But words only go so far. They must be translated into action, and few men are truly ready for the brutality and horror that comes with actual fighting.
Still, they fought.
After taking lower Manhattan, British forces pushed forward to the north end of the island on their way to New Jersey. The British goal was to take Fort Washington, which was the rebels’ last redoubt on the lower Hudson.
On November 15th, William Howe, the commander-in-chief of British forces in America, sent one of his officers to deliver a message to Robert Magaw, the American commander at Fort Washington. Howe’s message left no room for misunderstanding: surrender the fort or face total destruction.
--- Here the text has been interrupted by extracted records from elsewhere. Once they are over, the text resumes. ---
iso-bile acids biosynthesis I in an organism or community that the file does not name
Subsystem of L_lactis_310 (DriesClose/Validation-PaRMMoSaHN), a genome-scale metabolic model of an organism or community that the file does not name. It holds 8 reactions and 2 genes.

- NAD + Lithocholate <=> H+ + NADH + 3-Oxo-5beta-cholanate in the cytosol. 3alpha-Hydroxy-5beta-cholanate:NAD+ oxidoreductase (EC 1.1.1.52), encoded by MAHDIM_05655. KEGG R04139; MetaNetX MNXR108682.
- NAD + Isolithocholate <=> H+ + NADH + 3-Oxo-5beta-cholanate in the cytosol. 3beta-hydroxycholanate 3-dehydrogenase (NAD+) forming isoLCA (EC 1.1.1.357), encoded by MAHDIM_04720.
- NAD + Cholate <=> H+ + NADH + (5beta,7alpha,12alpha)-7,12-dihydroxy-3-oxocholan-24-oate in the cytosol. 3,7,12-trioxo-5beta-cholanate dehydrogenase (EC 1.1.1.52), encoded by MAHDIM_05655.
- H+ + NADH + (5beta,7alpha,12alpha)-7,12-dihydroxy-3-oxocholan-24-oate <=> NAD + (3beta,5beta,7alpha,12alpha)-3,7,12-trihydroxycholan-24-oate in the cytosol. 3beta-hydroxysteroid dehydrogenase (EC 1.1.1.391), encoded by MAHDIM_04720.
- NAD + 3beta,12alpha-dihydroxy-5beta-cholan-24-oate <=> H+ + NADH + (5beta,12alpha)-12-hydroxy-3-oxocholan-24-oate in the cytosol. 3beta-hydroxycholanate 3-dehydrogenase (NAD+) forming isoDCA (EC 1.1.1.357), encoded by MAHDIM_04720.
- NAD + Deoxycholate <=> H+ + NADH + (5beta,12alpha)-12-hydroxy-3-oxocholan-24-oate in the cytosol. 3alpha-hydroxycholanate dehydrogenase (NAD+) utilizing DCA, encoded by MAHDIM_05655.
- NAD [cytosol] + Cholate [extracellular space] <=> H+ [cytosol] + NADH [cytosol] + (5beta,7alpha,12alpha)-7,12-dihydroxy-3-oxocholan-24-oate [extracellular space]. 3-alpha hydroxysteroid dehydrogenase, NAD+ dependent (EC 1.1.1.52), encoded by MAHDIM_05655.
- H+ [cytosol] + NADH [cytosol] + (5beta,7alpha,12alpha)-7,12-dihydroxy-3-oxocholan-24-oate [extracellular space] <=> NAD [cytosol] + (3beta,5beta,7alpha,12alpha)-3,7,12-trihydroxycholan-24-oate [extracellular space]. 3-beta hydroxysteroid dehydrogenase, NAD+ dependent (EC 1.1.1.391), encoded by MAHDIM_04720.

Genes: MAHDIM_05655, MAHDIM_04720
"'Nostoc azollae' 0708" (bernardnguyen/RetSynth): Tyrosine metabolism
Organism: 'Nostoc azollae' 0708
4 reactions and 5 genes.
The model file names no subsystems; reactions are grouped by the subsystem or pathway that their identifiers have in BiGG, VMH, KEGG or MetaCyc.

1. L-tyrosine carboxy-lyase (tyramine-forming) (rxn00529_c), EC 4.1.1.25, 4.1.1.28
   H+ + L-Tyrosine → CO2 + Tyramine  (cytosol)
   Genes: 551115_._6_._peg_._2273

2. Tyramine:oxygen oxidoreductase(deaminating)(flavin-containing) (rxn01715_c), EC 1.4.3.21, 1.4.3.4, 1.4.3.6
   H2O + O2 + Tyramine → NH3 + H2O2 + 4-Hydroxyphenylacetaldehyde  (cytosol)
   Genes: 551115_._6_._peg_._5613 or 551115_._6_._peg_._5614 or 551115_._6_._peg_._5615

3. 3,4-Dihydroxy-L-phenylalanine carboxy-lyase (rxn01499_c), EC 4.1.1.25, 4.1.1.28
   H+ + L-Dopa ⇌ CO2 + Dopamine  (cytosol)
   Genes: 551115_._6_._peg_._2273

4. 5-Oxopent-3-ene-1,2,5-tricarboxylate carboxy-lyase (rxn03041_c), EC 4.1.1.68
   H+ + 5-Carboxy-2-oxohept-3-enedioate → CO2 + 2-Hydroxyhepta-2,4-dienedioate  (cytosol)
   Genes: 551115_._6_._peg_._1132
Vitamins and Cofactor Biosynthesis in an organism or community that the file does not name
Subsystem of SRR9206068.asm1 (Gibbons-Lab/2021_microbiome_course_data), a genome-scale metabolic model of an organism or community that the file does not name. It holds 7 reactions and 6 genes.
The model file names no subsystems; reactions are grouped by the subsystem or pathway that their identifiers have in BiGG, VMH, KEGG or MetaCyc.

1. Adenosylcobinamide-phosphate synthase (ADCPS1), EC 6.3.1.10
   Adenosyl-cobyric acid + 1-Aminopropan-2-ol + ATP → Adenosyl cobinamide + ADP + H+ + Phosphate  (cytosol)
   Genes: k141_43_251 or (k141_25_6 and k141_43_251)

2. Adenosylcobinamide-phosphate synthase (ADCPS2), EC 6.3.1.10
   Adenosyl-cobyric acid + D-1-Aminopropan-2-ol O-phosphate + ATP → Adenosyl cobinamide phosphate + ADP + H+ + Phosphate  (cytosol)
   Genes: k141_43_251 or k141_43_255 or (k141_25_6 and k141_43_251)

3. Hydroxymethylpyrimidine kinase (CTP) (HMPK2)
   4-Amino-5-hydroxymethyl-2-methylpyrimidine + CTP → 4-Amino-2-methyl-5-phosphomethylpyrimidine + CDP + H+  (cytosol)
   Genes: k141_43_394

4. Hydroxymethylpyrimidine kinase (UTP) (HMPK3)
   4-Amino-5-hydroxymethyl-2-methylpyrimidine + UTP → 4-Amino-2-methyl-5-phosphomethylpyrimidine + H+ + UDP  (cytosol)
   Genes: k141_43_394

5. Hydroxymethylpyrimidine kinase (GTP) (HMPK4)
   4-Amino-5-hydroxymethyl-2-methylpyrimidine + GTP → 4-Amino-2-methyl-5-phosphomethylpyrimidine + GDP + H+  (cytosol)
   Genes: k141_43_394

6. 5,10-methylenetetrahydrofolate reductase (FADH2) (MTHFR), EC 1.7.99.5
   FADH2 + H+ + 5,10-Methylenetetrahydrofolate → 5-Methyltetrahydrofolate + FAD  (cytosol)
   Genes: k141_15_276

7. Phosphopantothenate-cysteine ligase (PPNCL), EC 6.3.2.5
   D-4'-Phosphopantothenate + CTP + L-Cysteine → N-((R)-4-Phosphopantothenoyl)-L-cysteine + CDP + H+ + Phosphate  (cytosol)
   Genes: k141_15_100
Nitrogen cycle - Bacillus thuringiensis serovar kurstaki HD-1
KEGG pathway bthi01310
Organism: Bacillus thuringiensis serovar kurstaki HD-1 (Prokaryotes > Bacteria > Bacilli > Bacillus)
Class: Pathway map

Assimilatory nitrate reduction, nitrate => ammonia (module M00531, partly present)
Step 1: Nitrate => Nitrite. Nitrite + Acceptor + H2O <=> Nitrate + Reduced acceptor (R00798, EC 1.7.99.-). Catalysed by nitrate reductase / nitrite oxidoreductase, alpha subunit: narG (BTK_11745); nitrate reductase / nitrite oxidoreductase, beta subunit: narH (BTK_11750); nitrate reductase gamma subunit: BTK_11760.
Step 2: Nitrite => Ammonia. Ammonia + 2 H2O + 6 Oxidized ferredoxin <=> Nitrite + 6 Reduced ferredoxin + 6 H+ (R00790, EC 1.7.7.1). Catalysed by ferredoxin-nitrite reductase: BTK_08415. Alternatively: Ammonia + 3 NAD+ + 2 H2O <=> Nitrite + 3 NADH + 3 H+ (R00787, EC 1.7.1.4). Catalysed by nitrite reductase [NAD(P)H] small subunit: BTK_11820; nitrite reductase [NAD(P)H] large subunit: BTK_11830. Alternatively: Ammonia + 3 NADP+ + 2 H2O <=> Nitrite + 3 NADPH + 3 H+ (R00789, EC 1.7.1.4). Catalysed by nitrite reductase [NAD(P)H] small subunit: BTK_11820; nitrite reductase [NAD(P)H] large subunit: BTK_11830.

Further reactions
- Nitrate => Nitrite. Nitrate + Hydroquinone <=> Nitrite + Quinone + H2O (R09497, EC 1.7.5.1). Catalysed by nitrate reductase / nitrite oxidoreductase, alpha subunit: narG; nitrate reductase / nitrite oxidoreductase, beta subunit: narH; nitrate reductase gamma subunit: BTK_11760.
Organism: Rattus norvegicus
Category: Metabolic

## Reactions
1. NADH + Dihydroxyacetone phosphate + Hydrogen Ion => NAD + Glycerol 3-phosphate; catalyst: Glycerol-3-phosphate dehydrogenase [NAD(+)], cytoplasmic (Gpd1l)
2. Eicosanoyl-CoA + Glycerol 3-phosphate => Coenzyme A + LPA(20:0/0:0); catalyst: Glycerol-3-phosphate acyltransferase 2, mitochondrial (Gpat2)
3. Transport: LPA(20:0/0:0) [Mitochondrial Outer Membrane] => LPA(20:0/0:0) [Endoplasmic Reticulum Membrane]
4. LPA(20:0/0:0) + Tridecanoyl-CoA => Coenzyme A + PA(20:0/13:0); catalyst: 1-acylglycerol-3-phosphate O-acyltransferase 1
5. Water + PA(20:0/13:0) => Phosphate + DG(20:0/13:0/0:0); catalyst: Lipin 2
6. Anteisoheneicosanoyl-CoA + DG(20:0/13:0/0:0) => Coenzyme A + TG(20:0/13:0/a-21:0); catalyst: Diacylglycerol O-acyltransferase (Dgat1)

## Linked pathways
Glycolysis via Dihydroxyacetone phosphate

## Proteins
Glycerol-3-phosphate dehydrogenase [NAD(+)] (Gpd1l, D3ZAP9); Glycerol-3-phosphate acyltransferase 2, mitochondrial (Gpat2, D3ZI76); 1-acylglycerol-3-phosphate O-acyltransferase 1; Lipin 2; Diacylglycerol O-acyltransferase 1 (Dgat1, Q9ERM3)

## Metabolites
Anteisoheneicosanoyl-CoA; Coenzyme A; DG(20:0/13:0/0:0); Dihydroxyacetone phosphate; Eicosanoyl-CoA; Glycerol 3-phosphate; Hydrogen Ion; LPA(20:0/0:0); NAD; NADH; PA(20:0/13:0); Phosphate; TG(20:0/13:0/a-21:0); Tridecanoyl-CoA; Water

## Description
A triglyceride (TG, triacylglycerol, TAG, or triacylglyceride) is an ester derived from glycerol and three fatty acids. Triglycerides are the main constituents of body fat in humans and other animals, as well as vegetable fat. They are also present in the blood to enable the bidirectional transference of adipose fat and blood glucose from the liver, and are a major component of human skin oils (Wikipedia). De novo biosynthesis of triglycerides is also known as the phosphatidic acid pathway, and it is mainly associated with the liver and adipose tissue. All membrane-localized enzymes are coloured dark green in the image. First, dihydroxyacetone phosphate (or glycerone phosphate) from glycolysis is used by the cytosolic enzyme glycerol-3-phosphate dehydrogenase [NAD(+)] to synthesize sn-glycerol 3-phosphate. Second, the mitochondrial outer membrane enzyme glycerol-3-phosphate acyltransferase esterifies an acyl-group to the sn-1 position of sn-glycerol 3-phosphate to form 1-acyl-sn-glycerol 3-phosphate (lysophosphatidic acid or LPA). The next three steps are localized to the endoplasmic reticulum membrane. The enzyme 1-acyl-sn-glycerol-3-phosphate acyltransferase converts LPA into phosphatidic acid (1,2-diacyl-sn-glycerol 3-phosphate) by esterifying an acyl-group to the sn-2 position of the glycerol backbone. Next, magnesium-dependent phosphatidate phosphatase catalyzes the conversion of phosphatidic acid into diacylglycerol. Last, the enzyme diacylglycerol O-acyltransferase synthesizes triacylglycerol from diacylglycerol and a fatty acyl-CoA.

Pathway: De Novo Triacylglycerol Biosynthesis TG(20:0/13:0/a-21:0) (SMP0105399, PW106440)
- N-Acetyl-L-citrulline <=> L-Citrulline. N-Acetyl-L-citrulline + H2O <=> Acetate + L-Citrulline (R09107, EC 3.5.1.16). Catalysed by acetylornithine deacetylase: argE.
- Anthraniloyl-CoA <=> 2-Methylquinolin-4-ol. Anthraniloyl-CoA + 2 Malonyl-CoA <=> 2-Methylquinolin-4-ol + 3 CO2 + 3 CoA (R12049, EC 2.3.1.-). Catalysed by acyl carrier protein: G5S32_09285.
- Indoleglycerol phosphate <=> Indole. Indoleglycerol phosphate <=> Indole + D-Glyceraldehyde 3-phosphate (R02340, EC 4.2.1.20). Catalysed by tryptophan synthase alpha chain: trpA; tryptophan synthase beta chain: trpB.
- 3-Methyl-2-oxobutanoic acid <=> 2-Dehydropantoate. 5,10-Methylenetetrahydrofolate + 3-Methyl-2-oxobutanoic acid + H2O <=> Tetrahydrofolate + 2-Dehydropantoate (R01226, EC 2.1.2.11). Catalysed by 3-methyl-2-oxobutanoate hydroxymethyltransferase: panB (G5S32_02460).
- Nitrogen <=> Ammonia. 16 ATP + Nitrogen + 8 Reduced ferredoxin + 8 H+ + 16 H2O <=> 16 Orthophosphate + 16 ADP + 8 Oxidized ferredoxin + 2 Ammonia + Hydrogen (R05185, EC 1.18.6.1). Catalysed by nitrogenase molybdenum-iron protein alpha chain: nifD (G5S32_17040); nitrogenase iron protein NifH: nifH (G5S32_17035); nitrogenase molybdenum-iron protein beta chain: nifK (G5S32_17045).
- Acetate <=> Acetyl-CoA. ATP + Acetate + CoA <=> AMP + Diphosphate + Acetyl-CoA (R00235, EC 6.2.1.1). Catalysed by acetyl-CoA synthetase: acs (G5S32_13735).
- 10-Formyltetrahydrofolate <=> 5,10-Methenyltetrahydrofolate. 5,10-Methenyltetrahydrofolate + H2O <=> 10-Formyltetrahydrofolate + H+ (R01655, EC 3.5.4.9). Catalysed by methylenetetrahydrofolate dehydrogenase (NADP+) / methenyltetrahydrofolate cyclohydrolase: folD (G5S32_09925).
- 5,10-Methenyltetrahydrofolate <=> 5,10-Methylenetetrahydrofolate. 5,10-Methylenetetrahydrofolate + NADP+ <=> 5,10-Methenyltetrahydrofolate + NADPH (R01220, EC 1.5.1.5). Catalysed by methylenetetrahydrofolate dehydrogenase (NADP+) / methenyltetrahydrofolate cyclohydrolase: folD.
- 5,10-Methylenetetrahydrofolate <=> 5-Methyltetrahydrofolate. 5-Methyltetrahydrofolate + NAD+ <=> 5,10-Methylenetetrahydrofolate + NADH + H+ (R07168, EC 1.5.1.54). Catalysed by methylenetetrahydrofolate reductase (NADH): metF (G5S32_00930).
- Thiamin monophosphate <=> Thiamine. Thiamin monophosphate + H2O <=> Thiamine + Orthophosphate (R02135, EC 3.1.3.1, 3.1.3.100). Catalysed by alkaline phosphatase: G5S32_06305, G5S32_16860; ribosome biogenesis GTPase / thiamine phosphate phosphatase: rsgA (G5S32_13415), rsgA (G5S32_16750).
- UDP-N-acetyl-alpha-D-glucosamine <=> UDP-2-acetamido-2,6-dideoxy-beta-L-arabino-hexos-4-ulose. UDP-N-acetyl-alpha-D-glucosamine <=> UDP-2-acetamido-2,6-dideoxy-beta-L-arabino-hexos-4-ulose + H2O (R09697, EC 4.2.1.115). Catalysed by UDP-N-acetylglucosamine 4,6-dehydratase: pseB (G5S32_14070).
- Starch <=> Maltodextrin. Starch + n H2O <=> (n+1) Maltodextrin (R11261, EC 3.2.1.68). Catalysed by isoamylase: glgX (G5S32_17170).
- L-Threonine <=> 2-Oxobutanoate. L-Threonine <=> 2-Oxobutanoate + Ammonia (R00996, EC 4.3.1.19). Catalysed by threonine dehydratase: ilvA (G5S32_00090).
- 7,8-Dihydroneopterin 3'-triphosphate <=> 6-Pyruvoyltetrahydropterin. 7,8-Dihydroneopterin 3'-triphosphate <=> 6-Pyruvoyltetrahydropterin + Triphosphate (R04286, EC 4.2.3.12). Catalysed by 6-pyruvoyltetrahydropterin/6-carboxytetrahydropterin synthase: queD.
- dTDP <=> dTTP. ATP + dTDP <=> ADP + dTTP (R02093, EC 2.7.4.6). Catalysed by nucleoside-diphosphate kinase: ndk.
- Ammonia <=> L-Glutamine. ATP + L-Glutamate + Ammonia <=> ADP + Orthophosphate + L-Glutamine (R00253, EC 6.3.1.2). Catalysed by glutamine synthetase: glnA (G5S32_00650).
- Pseudaminic acid <=> CMP-pseudaminic acid. Pseudaminic acid + CTP <=> CMP-pseudaminic acid + Diphosphate (R09843, EC 2.7.7.81). Catalysed by pseudaminic acid cytidylyltransferase: pseF (G5S32_14065).
- (2R)-3-Sulfolactate <=> 3-Sulfopyruvate. (2R)-3-Sulfolactate + NAD+ <=> 3-Sulfopyruvate + NADH + H+ (R07136, EC 1.1.1.37). Catalysed by malate dehydrogenase: mdh.
- L-Aspartate <=> beta-Alanine. L-Aspartate <=> beta-Alanine + CO2 (R00489, EC 4.1.1.11). Catalysed by aspartate 1-decarboxylase: panP (G5S32_05075).
- (R)-Pantoate + beta-Alanine <=> Pantothenate. ATP + (R)-Pantoate + beta-Alanine <=> AMP + Diphosphate + Pantothenate (R02473, EC 6.3.2.1). Catalysed by pantoate--beta-alanine ligase: panC (G5S32_02455).
- Reduced FMN <=> FMN. Reduced FMN + NAD+ <=> FMN + NADH + H+ (R05705, EC 1.5.1.41). Catalysed by NAD(P)H-flavin reductase: fre (G5S32_13660).
- 2-Hydroxy-5-carboxymethylmuconate semialdehyde <=> 5-Carboxymethyl-2-hydroxymuconate. 2-Hydroxy-5-carboxymethylmuconate semialdehyde + NAD+ + H2O <=> 5-Carboxymethyl-2-hydroxymuconate + NADH + H+ (R04418, EC 1.1.1.312). Catalysed by 2-hydroxy-4-carboxymuconate semialdehyde hemiacetal dehydrogenase: G5S32_20230.
- 5-Carboxymethyl-2-hydroxymuconate <=> 5-Carboxy-2-oxohept-3-enedioate (R04379, EC 5.3.3.10). Catalysed by 5-carboxymethyl-2-hydroxymuconate isomerase: G5S32_01005, G5S32_15630.
- L-Ribulose 5-phosphate <=> D-Xylulose 5-phosphate (R05850, EC 5.1.3.4). Catalysed by L-ribulose-5-phosphate 4-epimerase: G5S32_14515.
- D-Galacturonate <=> D-Tagaturonate (R01983, EC 5.3.1.12). Catalysed by glucuronate isomerase: uxaC.
- N2-Succinyl-L-arginine <=> N2-Succinyl-L-ornithine. N2-Succinyl-L-arginine + 2 H2O <=> N2-Succinyl-L-ornithine + CO2 + 2 Ammonia (R04189, EC 3.5.3.23). Catalysed by succinylarginine dihydrolase: astB (G5S32_18280).
- N-Succinyl-L-glutamate 5-semialdehyde <=> N-Succinyl-L-glutamate. N-Succinyl-L-glutamate 5-semialdehyde + NAD+ + H2O <=> N-Succinyl-L-glutamate + NADH + H+ (R05049, EC 1.2.1.71). Catalysed by succinylglutamic semialdehyde dehydrogenase: astD (G5S32_01260).
- L-Serine <=> Pyruvate. L-Serine <=> Pyruvate + Ammonia (R00220, EC 4.3.1.17, 4.3.1.19). Catalysed by L-serine dehydratase: G5S32_08050; threonine dehydratase: ilvA.
- 8-Amino-7-(carboxyamino)nonanoate <=> Dethiobiotin. 8-Amino-7-(carboxyamino)nonanoate + ATP <=> Dethiobiotin + ADP + Orthophosphate (R12934, EC 6.3.3.3). Catalysed by dethiobiotin synthetase: bioD.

Magaw’s reply to Howe summed up perfectly the spirit of American liberty:
Give me leave to assure his excellency that actuated by the most glorious cause that mankind ever fought in, I am determined to defend this post to the very last extremity.
“Give me liberty, or give me death,” “Live free or die,” “We hold these truths to be self-evident”—these were more than highfalutin slogans to the Americans. They had genuine meaning for America’s fighting men. Ideas and principles provided the motivation for action—sometimes life-or-death action.
On November 16th, 1776, some 8,000 British soldiers attacked Fort Washington. Fifty-three Americans were killed, 96 were wounded, and just over 2,800 were taken prisoner, most of whom were imprisoned on British ships where hundreds would die of starvation, disease, or exposure.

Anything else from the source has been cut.